→ **Task directions**
What you return should be the lines from the first line of the records below through the line holding "[Further reactions]", unchanged.

→ **Information shown**
[Reaction sequence 5]
(1) Pyruvate => (R)-2-Methylmalate. Reaction R07399. No gene of this genome is placed on this step.
(2) (R)-2-Methylmalate => 2-Methylmaleate. (R)-2-Methylmalate <=> 2-Methylmaleate + H2O (R03896, EC 4.2.1.35). Catalysed by 3-isopropylmalate/(R)-2-methylmalate dehydratase large subunit: ACH33_10650; 3-isopropylmalate/(R)-2-methylmalate dehydratase small subunit: ACH33_10655.
(3) 2-Methylmaleate => D-erythro-3-Methylmalate. 2-Methylmaleate + H2O <=> D-erythro-3-Methylmalate (R03898, EC 4.2.1.35). Catalysed by 3-isopropylmalate/(R)-2-methylmalate dehydratase large subunit: ACH33_10650; 3-isopropylmalate/(R)-2-methylmalate dehydratase small subunit: ACH33_10655.
(4) D-erythro-3-Methylmalate => 2-Oxobutanoate. 2-Oxobutanoate + CO2 + NADH + H+ <=> D-erythro-3-Methylmalate + NAD+ (R00994, EC 1.1.1.85). Catalysed by 3-isopropylmalate dehydrogenase: ACH33_03560.

[Further reactions]
- L-Aspartate => 4-Phospho-L-aspartate. ATP + L-Aspartate <=> ADP + 4-Phospho-L-aspartate (R00480, EC 2.7.2.4). Catalysed by aspartate kinase: ACH33_03795, ACH33_07550, ACH33_10330.
- 4-Phospho-L-aspartate => L-Aspartate 4-semialdehyde. L-Aspartate 4-semialdehyde + Orthophosphate + NADP+ <=> 4-Phospho-L-aspartate + NADPH + H+ (R02291, EC 1.2.1.11). Catalysed by aspartate-semialdehyde dehydrogenase: ACH33_07545.
- Links 2-Oxoglutarate + L-Phenylalanine and L-Glutamate + Phenylpyruvate. L-Phenylalanine + 2-Oxoglutarate <=> Phenylpyruvate + L-Glutamate (R00694, EC 2.6.1.1). Catalysed by aspartate aminotransferase: ACH33_12135.
- Links 2-Oxoglutarate + L-Tyrosine and L-Glutamate + 3-(4-Hydroxyphenyl)pyruvate. L-Tyrosine + 2-Oxoglutarate <=> 3-(4-Hydroxyphenyl)pyruvate + L-Glutamate (R00734, EC 2.6.1.1). Catalysed by aspartate aminotransferase: ACH33_12135.
- 2-Oxoglutarate => Succinyl-CoA. 2 Reduced ferredoxin + Succinyl-CoA + CO2 + 2 H+ <=> 2 Oxidized ferredoxin + 2-Oxoglutarate + CoA (R01197, EC 1.2.7.11, 1.2.7.3). Catalysed by 2-oxoglutarate/2-oxoacid ferredoxin oxidoreductase subunit alpha: ACH33_11985; 2-oxoglutarate/2-oxoacid ferredoxin oxidoreductase subunit beta: ACH33_11980.
- 2-Oxoglutarate => Succinyl-CoA. 2-Oxoglutarate + CoA + NAD+ <=> Succinyl-CoA + CO2 + NADH + H+ (R08549, EC 1.2.1.105). Catalysed by dihydrolipoyl dehydrogenase: acoL (ACH33_03880), ACH33_05105, ACH33_06270, ACH33_13025.
- 2-Oxoadipate => Glutaryl-CoA. 2-Oxoadipate + CoA + NAD+ <=> Glutaryl-CoA + CO2 + NADH + H+ (R01933, EC 1.2.1.-). Catalysed by dihydrolipoyl dehydrogenase: acoL, ACH33_05105, ACH33_06270, ACH33_13025.
- 2-Oxoadipate <=> L-2-Aminoadipate. L-2-Aminoadipate + 2-Oxoglutarate <=> 2-Oxoadipate + L-Glutamate (R01939, EC 2.6.1.39). Catalysed by 2-aminoadipate transaminase: ACH33_09440.
- Pyruvate => Acetyl-CoA. Pyruvate + CoA + NAD+ <=> Acetyl-CoA + CO2 + NADH + H+ (R00209, EC 1.2.1.104). Catalysed by pyruvate dehydrogenase E1 component subunit alpha: ACH33_05090; pyruvate dehydrogenase E1 component subunit beta: ACH33_05095; dihydrolipoyl dehydrogenase: acoL, ACH33_05105, ACH33_06270, ACH33_13025; pyruvate dehydrogenase E2 component (dihydrolipoyllysine-residue acetyltransferase): ACH33_03875, ACH33_05100.
- Pyruvate => Acetyl-CoA. 2 Reduced ferredoxin + Acetyl-CoA + CO2 + 2 H+ <=> 2 Oxidized ferredoxin + Pyruvate + CoA (R01196, EC 1.2.7.11). Catalysed by 2-oxoglutarate/2-oxoacid ferredoxin oxidoreductase subunit alpha: ACH33_11985; 2-oxoglutarate/2-oxoacid ferredoxin oxidoreductase subunit beta: ACH33_11980.
- 3-Methyl-2-oxobutanoic acid => 2-Methylpropanoyl-CoA. 3-Methyl-2-oxobutanoic acid + CoA + NAD+ <=> 2-Methylpropanoyl-CoA + CO2 + NADH + H+ (R01210, EC 1.2.1.25). Catalysed by 2-oxoisovalerate dehydrogenase E1 component subunit alpha: ACH33_06255, ACH33_13020; 2-oxoisovalerate dehydrogenase E1 component subunit beta: ACH33_06260, ACH33_13015; dihydrolipoyl dehydrogenase: acoL, ACH33_05105, ACH33_06270, ACH33_13025; 2-oxoisovalerate dehydrogenase E2 component (dihydrolipoyl transacylase): ACH33_06265, ACH33_13010.
- 2-Oxobutanoate <=> (S)-2-Aminobutanoate. (S)-2-Aminobutanoate + 2-Oxoglutarate <=> 2-Oxobutanoate + L-Glutamate (R10991, EC 2.6.1.42). Catalysed by branched-chain amino acid aminotransferase: ACH33_04265, ACH33_11580.
- (S)-3-Methyl-2-oxopentanoic acid => (S)-2-Methylbutanoyl-CoA. (S)-3-Methyl-2-oxopentanoic acid + CoA + NAD+ <=> (S)-2-Methylbutanoyl-CoA + CO2 + NADH + H+ (R03171, EC 1.2.1.25). Catalysed by 2-oxoisovalerate dehydrogenase E1 component subunit alpha: ACH33_06255, ACH33_13020; 2-oxoisovalerate dehydrogenase E1 component subunit beta: ACH33_06260, ACH33_13015; dihydrolipoyl dehydrogenase: acoL, ACH33_05105, ACH33_06270, ACH33_13025; 2-oxoisovalerate dehydrogenase E2 component (dihydrolipoyl transacylase): ACH33_06265, ACH33_13010.
- Oxaloacetate <=> L-Aspartate. L-Aspartate + 2-Oxoglutarate <=> Oxaloacetate + L-Glutamate (R00355, EC 2.6.1.1). Catalysed by aspartate aminotransferase: ACH33_12135.
- alpha-Isopropylmalate => (2R,3S)-3-Isopropylmalate. (2R,3S)-3-Isopropylmalate <=> alpha-Isopropylmalate (R10170, EC 4.2.1.33). Catalysed by 3-isopropylmalate/(R)-2-methylmalate dehydratase large subunit: ACH33_10650; 3-isopropylmalate/(R)-2-methylmalate dehydratase small subunit: ACH33_10655.
- (2R,3S)-3-Isopropylmalate => 4-Methyl-2-oxopentanoate. (2R,3S)-3-Isopropylmalate + NAD+ <=> 4-Methyl-2-oxopentanoate + CO2 + NADH + H+ (R10052, EC 1.1.1.85). Catalysed by 3-isopropylmalate dehydrogenase: ACH33_03560.
- 4-Methyl-2-oxopentanoate <=> L-Leucine. L-Leucine + 2-Oxoglutarate <=> 4-Methyl-2-oxopentanoate + L-Glutamate (R01090, EC 2.6.1.42). Catalysed by branched-chain amino acid aminotransferase: ACH33_04265, ACH33_11580.
- 4-Methyl-2-oxopentanoate => 3-Methylbutanoyl-CoA. 4-Methyl-2-oxopentanoate + CoA + NAD+ <=> 3-Methylbutanoyl-CoA + CO2 + NADH + H+ (R01651, EC 1.2.1.25). Catalysed by 2-oxoisovalerate dehydrogenase E1 component subunit alpha: ACH33_06255, ACH33_13020; 2-oxoisovalerate dehydrogenase E1 component subunit beta: ACH33_06260, ACH33_13015; dihydrolipoyl dehydrogenase: acoL, ACH33_05105, ACH33_06270, ACH33_13025; 2-oxoisovalerate dehydrogenase E2 component (dihydrolipoyl transacylase): ACH33_06265, ACH33_13010.
- L-Alanine <=> Pyruvate. L-Alanine + Glyoxylate <=> Pyruvate + Glycine (R00369, EC 2.6.1.44, 2.6.1.-). Catalysed by alanine-glyoxylate transaminase / serine-glyoxylate transaminase / serine-pyruvate transaminase: ACH33_11190; 2-aminoadipate transaminase: ACH33_09440.
- 2-(2'-Methylthio)ethylmalic acid <=> 3-(2'-Methylthio)ethylmalic acid (R08620, EC 4.2.1.170). Catalysed by 3-isopropylmalate/(R)-2-methylmalate dehydratase large subunit: ACH33_10650.
- Links 2-Oxo-5-methylthiopentanoic acid and Homomethionine. 2-Oxo-5-methylthiopentanoic acid + L-Amino acid <=> Homomethionine + 2-Oxo acid (R08622, EC 2.6.1.-). Catalysed by branched-chain amino acid aminotransferase: ACH33_04265, ACH33_11580.
- 2-(3'-Methylthio)propylmalic acid <=> 3-(3'-Methylthio)propylmalic acid (R08624, EC 4.2.1.170). Catalysed by 3-isopropylmalate/(R)-2-methylmalate dehydratase large subunit: ACH33_10650.
- Links 2-Oxo-6-methylthiohexanoic acid and Dihomomethionine. 2-Oxo-6-methylthiohexanoic acid + L-Amino acid <=> Dihomomethionine + 2-Oxo acid (R08626, EC 2.6.1.-). Catalysed by branched-chain amino acid aminotransferase: ACH33_04265, ACH33_11580.
- 2-(4'-Methylthio)butylmalic acid <=> 3-(4'-Methylthio)butylmalic acid (R08628, EC 4.2.1.170). Catalysed by 3-isopropylmalate/(R)-2-methylmalate dehydratase large subunit: ACH33_10650.
- 2-(5'-Methylthio)pentylmalic acid <=> 3-(5'-Methylthio)pentylmalic acid (R08634, EC 4.2.1.170). Catalysed by 3-isopropylmalate/(R)-2-methylmalate dehydratase large subunit: ACH33_10650.
- 2-(6'-Methylthio)hexylmalic acid <=> 3-(6'-Methylthio)hexylmalic acid (R08641, EC 4.2.1.170). Catalysed by 3-isopropylmalate/(R)-2-methylmalate dehydratase large subunit: ACH33_10650.
- 2-(7'-Methylthio)heptylmalic acid <=> 3-(7'-Methylthio)heptylmalic acid (R08645, EC 4.2.1.170). Catalysed by 3-isopropylmalate/(R)-2-methylmalate dehydratase large subunit: ACH33_10650.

→ **Task answer**
[Reaction sequence 5]
(1) Pyruvate => (R)-2-Methylmalate. Reaction R07399. No gene of this genome is placed on this step.
(2) (R)-2-Methylmalate => 2-Methylmaleate. (R)-2-Methylmalate <=> 2-Methylmaleate + H2O (R03896, EC 4.2.1.35). Catalysed by 3-isopropylmalate/(R)-2-methylmalate dehydratase large subunit: ACH33_10650; 3-isopropylmalate/(R)-2-methylmalate dehydratase small subunit: ACH33_10655.
(3) 2-Methylmaleate => D-erythro-3-Methylmalate. 2-Methylmaleate + H2O <=> D-erythro-3-Methylmalate (R03898, EC 4.2.1.35). Catalysed by 3-isopropylmalate/(R)-2-methylmalate dehydratase large subunit: ACH33_10650; 3-isopropylmalate/(R)-2-methylmalate dehydratase small subunit: ACH33_10655.
(4) D-erythro-3-Methylmalate => 2-Oxobutanoate. 2-Oxobutanoate + CO2 + NADH + H+ <=> D-erythro-3-Methylmalate + NAD+ (R00994, EC 1.1.1.85). Catalysed by 3-isopropylmalate dehydrogenase: ACH33_03560.

[Further reactions]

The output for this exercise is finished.